→ **Available data**:

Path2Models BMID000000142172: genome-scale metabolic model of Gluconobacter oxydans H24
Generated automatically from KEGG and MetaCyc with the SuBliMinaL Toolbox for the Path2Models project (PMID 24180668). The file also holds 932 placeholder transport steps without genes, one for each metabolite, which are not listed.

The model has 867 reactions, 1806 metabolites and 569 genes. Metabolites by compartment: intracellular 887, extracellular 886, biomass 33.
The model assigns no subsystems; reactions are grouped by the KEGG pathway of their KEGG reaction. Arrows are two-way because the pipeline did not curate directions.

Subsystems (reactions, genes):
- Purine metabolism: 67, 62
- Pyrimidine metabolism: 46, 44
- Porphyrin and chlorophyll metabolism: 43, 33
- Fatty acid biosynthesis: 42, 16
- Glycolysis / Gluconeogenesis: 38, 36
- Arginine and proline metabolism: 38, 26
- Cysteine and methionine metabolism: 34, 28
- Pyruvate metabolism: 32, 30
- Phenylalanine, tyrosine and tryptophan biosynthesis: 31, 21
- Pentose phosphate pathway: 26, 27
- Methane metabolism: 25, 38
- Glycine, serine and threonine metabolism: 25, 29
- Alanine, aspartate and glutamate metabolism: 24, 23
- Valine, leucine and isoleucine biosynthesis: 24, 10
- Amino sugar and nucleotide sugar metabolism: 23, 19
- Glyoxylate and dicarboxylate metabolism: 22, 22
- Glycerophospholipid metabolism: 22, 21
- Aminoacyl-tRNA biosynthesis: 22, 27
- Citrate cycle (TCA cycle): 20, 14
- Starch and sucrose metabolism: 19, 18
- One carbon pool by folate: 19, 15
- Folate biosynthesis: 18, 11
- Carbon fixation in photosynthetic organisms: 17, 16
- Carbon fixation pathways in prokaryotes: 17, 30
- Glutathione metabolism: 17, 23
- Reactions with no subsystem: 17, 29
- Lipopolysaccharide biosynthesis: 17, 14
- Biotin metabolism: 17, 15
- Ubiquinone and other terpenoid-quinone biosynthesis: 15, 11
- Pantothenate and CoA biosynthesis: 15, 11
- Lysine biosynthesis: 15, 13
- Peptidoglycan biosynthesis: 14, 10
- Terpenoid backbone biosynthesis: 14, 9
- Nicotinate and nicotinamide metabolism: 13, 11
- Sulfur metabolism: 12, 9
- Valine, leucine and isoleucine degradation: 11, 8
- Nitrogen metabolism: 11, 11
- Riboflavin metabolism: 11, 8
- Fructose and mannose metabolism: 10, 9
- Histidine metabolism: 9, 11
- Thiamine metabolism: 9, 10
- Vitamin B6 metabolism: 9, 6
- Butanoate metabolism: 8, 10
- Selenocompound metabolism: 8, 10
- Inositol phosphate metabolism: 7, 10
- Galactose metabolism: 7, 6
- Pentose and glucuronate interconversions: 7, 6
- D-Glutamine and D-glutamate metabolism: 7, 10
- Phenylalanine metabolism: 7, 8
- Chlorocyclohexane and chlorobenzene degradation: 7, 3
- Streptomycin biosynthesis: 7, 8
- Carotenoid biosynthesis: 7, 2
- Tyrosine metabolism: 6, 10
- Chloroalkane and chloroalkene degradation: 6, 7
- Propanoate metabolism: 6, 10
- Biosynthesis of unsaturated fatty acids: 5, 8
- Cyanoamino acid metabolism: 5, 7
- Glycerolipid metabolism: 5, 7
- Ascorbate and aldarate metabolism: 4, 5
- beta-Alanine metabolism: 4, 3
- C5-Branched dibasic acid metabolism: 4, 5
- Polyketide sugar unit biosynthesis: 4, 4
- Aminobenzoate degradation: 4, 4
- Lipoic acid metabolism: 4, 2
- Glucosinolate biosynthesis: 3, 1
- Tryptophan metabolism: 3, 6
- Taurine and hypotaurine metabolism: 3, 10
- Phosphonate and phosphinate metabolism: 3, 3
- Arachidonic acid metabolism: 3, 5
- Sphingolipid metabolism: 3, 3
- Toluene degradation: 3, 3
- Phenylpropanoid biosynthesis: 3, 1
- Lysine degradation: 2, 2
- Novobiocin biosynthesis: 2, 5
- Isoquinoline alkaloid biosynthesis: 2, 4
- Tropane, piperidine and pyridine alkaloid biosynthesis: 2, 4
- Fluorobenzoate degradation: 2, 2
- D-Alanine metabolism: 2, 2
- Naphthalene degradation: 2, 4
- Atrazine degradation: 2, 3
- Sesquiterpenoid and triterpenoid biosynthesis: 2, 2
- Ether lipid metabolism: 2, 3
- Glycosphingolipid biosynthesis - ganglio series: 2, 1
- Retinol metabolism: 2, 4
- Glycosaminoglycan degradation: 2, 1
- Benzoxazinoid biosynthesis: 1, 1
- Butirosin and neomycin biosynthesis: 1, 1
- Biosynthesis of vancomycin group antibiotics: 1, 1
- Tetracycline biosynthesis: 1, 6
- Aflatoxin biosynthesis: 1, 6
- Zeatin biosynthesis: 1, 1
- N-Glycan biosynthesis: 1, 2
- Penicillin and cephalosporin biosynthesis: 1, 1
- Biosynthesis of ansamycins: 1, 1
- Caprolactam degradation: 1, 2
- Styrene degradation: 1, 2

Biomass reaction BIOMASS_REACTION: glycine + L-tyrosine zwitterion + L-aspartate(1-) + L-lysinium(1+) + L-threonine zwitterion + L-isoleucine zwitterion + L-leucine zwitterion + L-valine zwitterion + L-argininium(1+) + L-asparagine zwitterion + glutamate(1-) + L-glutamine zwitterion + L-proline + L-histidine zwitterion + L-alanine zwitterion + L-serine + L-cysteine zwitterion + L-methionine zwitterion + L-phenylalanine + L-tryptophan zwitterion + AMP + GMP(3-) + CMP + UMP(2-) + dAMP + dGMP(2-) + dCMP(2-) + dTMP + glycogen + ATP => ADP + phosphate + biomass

→ **Problem**:
The response must consist of the lines above, from the first one through the line containing "- Glycerophospholipid metabolism: 22, 21", reproduced exactly.

→ **Exercise result**:
Path2Models BMID000000142172: genome-scale metabolic model of Gluconobacter oxydans H24
Generated automatically from KEGG and MetaCyc with the SuBliMinaL Toolbox for the Path2Models project (PMID 24180668). The file also holds 932 placeholder transport steps without genes, one for each metabolite, which are not listed.

The model has 867 reactions, 1806 metabolites and 569 genes. Metabolites by compartment: intracellular 887, extracellular 886, biomass 33.
The model assigns no subsystems; reactions are grouped by the KEGG pathway of their KEGG reaction. Arrows are two-way because the pipeline did not curate directions.

Subsystems (reactions, genes):
- Purine metabolism: 67, 62
- Pyrimidine metabolism: 46, 44
- Porphyrin and chlorophyll metabolism: 43, 33
- Fatty acid biosynthesis: 42, 16
- Glycolysis / Gluconeogenesis: 38, 36
- Arginine and proline metabolism: 38, 26
- Cysteine and methionine metabolism: 34, 28
- Pyruvate metabolism: 32, 30
- Phenylalanine, tyrosine and tryptophan biosynthesis: 31, 21
- Pentose phosphate pathway: 26, 27
- Methane metabolism: 25, 38
- Glycine, serine and threonine metabolism: 25, 29
- Alanine, aspartate and glutamate metabolism: 24, 23
- Valine, leucine and isoleucine biosynthesis: 24, 10
- Amino sugar and nucleotide sugar metabolism: 23, 19
- Glyoxylate and dicarboxylate metabolism: 22, 22
- Glycerophospholipid metabolism: 22, 21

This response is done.